[[ Data, beginning ]]

HMR_2910 | L-carnitine [cytosol] + tetracosanoylcarnitine [endoplasmic reticulum] <-> L-carnitine [endoplasmic reticulum] + tetracosanoylcarnitine [cytosol] | several | - | SLC22A5 | -
HMR_2911 | CoA + tetracosanoylcarnitine <-> L-carnitine + tetracosanoyl-CoA | endoplasmic reticulum | 2.3.1.7 | CRAT | -
HMR_2913 | (15Z)-tetracosenoylcarnitine [cytosol] + L-carnitine [endoplasmic reticulum] <-> (15Z)-tetracosenoylcarnitine [endoplasmic reticulum] + L-carnitine [cytosol] | several | - | SLC22A5 | -
HMR_2914 | (15Z)-tetracosenoyl-CoA + L-carnitine <-> (15Z)-tetracosenoylcarnitine + CoA | endoplasmic reticulum | 2.3.1.7 | CRAT | -
HMR_2909 | CoA + tetracosanoylcarnitine <-> L-carnitine + tetracosanoyl-CoA | cytosol | 2.3.1.21 | CPT1A or CPT1C or CPT1B | -
HMR_2912 | (15Z)-tetracosenoyl-CoA + L-carnitine <-> (15Z)-tetracosenoylcarnitine + CoA | cytosol | 2.3.1.21 | CPT1A or CPT1C or CPT1B | -
HMR_2915 | CoA + hexacosanoylcarnitine <-> hexacosanoyl-CoA + L-carnitine | cytosol | 2.3.1.21 | CPT1A or CPT1C or CPT1B | -
HMR_2916 | hexacosanoylcarnitine [endoplasmic reticulum] + L-carnitine [cytosol] <-> hexacosanoylcarnitine [cytosol] + L-carnitine [endoplasmic reticulum] | several | - | SLC22A5 | -
HMR_2917 | CoA + hexacosanoylcarnitine <-> hexacosanoyl-CoA + L-carnitine | endoplasmic reticulum | 2.3.1.7 | CRAT | -
HMR_2919 | hexacosenoylcarnitine [endoplasmic reticulum] + L-carnitine [cytosol] <-> hexacosenoylcarnitine [cytosol] + L-carnitine [endoplasmic reticulum] | several | - | SLC22A5 | -
HMR_2918 | CoA + hexacosenoylcarnitine <-> hexacosenoyl-CoA + L-carnitine | cytosol | 2.3.1.21 | CPT1A or CPT1C or CPT1B | -
HMR_2921 | (9Z,12Z,15Z,18Z,21Z)-tetracosapentaenoyl-CoA + L-carnitine <-> (9Z,12Z,15Z,18Z,21Z)-tetracosapentaenoylcarnitine + CoA | cytosol | 2.3.1.21 | CPT1A or CPT1C or CPT1B | -
HMR_2922 | (9Z,12Z,15Z,18Z,21Z)-tetracosapentaenoylcarnitine [cytosol] + L-carnitine [endoplasmic reticulum] <-> (9Z,12Z,15Z,18Z,21Z)-tetracosapentaenoylcarnitine [endoplasmic reticulum] + L-carnitine [cytosol] | several | - | SLC22A5 | -
HMR_2923 | (9Z,12Z,15Z,18Z,21Z)-tetracosapentaenoyl-CoA + L-carnitine <-> (9Z,12Z,15Z,18Z,21Z)-tetracosapentaenoylcarnitine + CoA | endoplasmic reticulum | 2.3.1.7 | CRAT | -
HMR_2924 | (9Z,12Z,15Z,18Z)-tetracosatetraenoyl-CoA + L-carnitine <-> (9Z,12Z,15Z,18Z)-tetracosatetraenoylcarnitine + CoA | cytosol | 2.3.1.21 | CPT1A or CPT1C or CPT1B | -
HMR_2925 | (9Z,12Z,15Z,18Z)-tetracosatetraenoylcarnitine [cytosol] + L-carnitine [endoplasmic reticulum] <-> (9Z,12Z,15Z,18Z)-tetracosatetraenoylcarnitine [endoplasmic reticulum] + L-carnitine [cytosol] | several | - | SLC22A5 | -
HMR_2926 | (9Z,12Z,15Z,18Z)-tetracosatetraenoyl-CoA + L-carnitine <-> (9Z,12Z,15Z,18Z)-tetracosatetraenoylcarnitine + CoA | endoplasmic reticulum | 2.3.1.7 | CRAT | -
HMR_2927 | (6Z,9Z,12Z,15Z,18Z)-tetracosapentaenoyl-CoA + L-carnitine <-> (6Z,9Z,12Z,15Z,18Z)-tetracosapentaenoylcarnitine + CoA | cytosol | 2.3.1.21 | CPT1A or CPT1C or CPT1B | -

[[ Data, end ]]

Required action
Starting at the line above that contains "HMR_2914 | (15Z)-tetracosenoyl-CoA", write out each line exactly until the line that contains "HMR_2909 | CoA" has been written, and stop there.

Task output
HMR_2914 | (15Z)-tetracosenoyl-CoA + L-carnitine <-> (15Z)-tetracosenoylcarnitine + CoA | endoplasmic reticulum | 2.3.1.7 | CRAT | -
HMR_2909 | CoA + tetracosanoylcarnitine <-> L-carnitine + tetracosanoyl-CoA | cytosol | 2.3.1.21 | CPT1A or CPT1C or CPT1B | -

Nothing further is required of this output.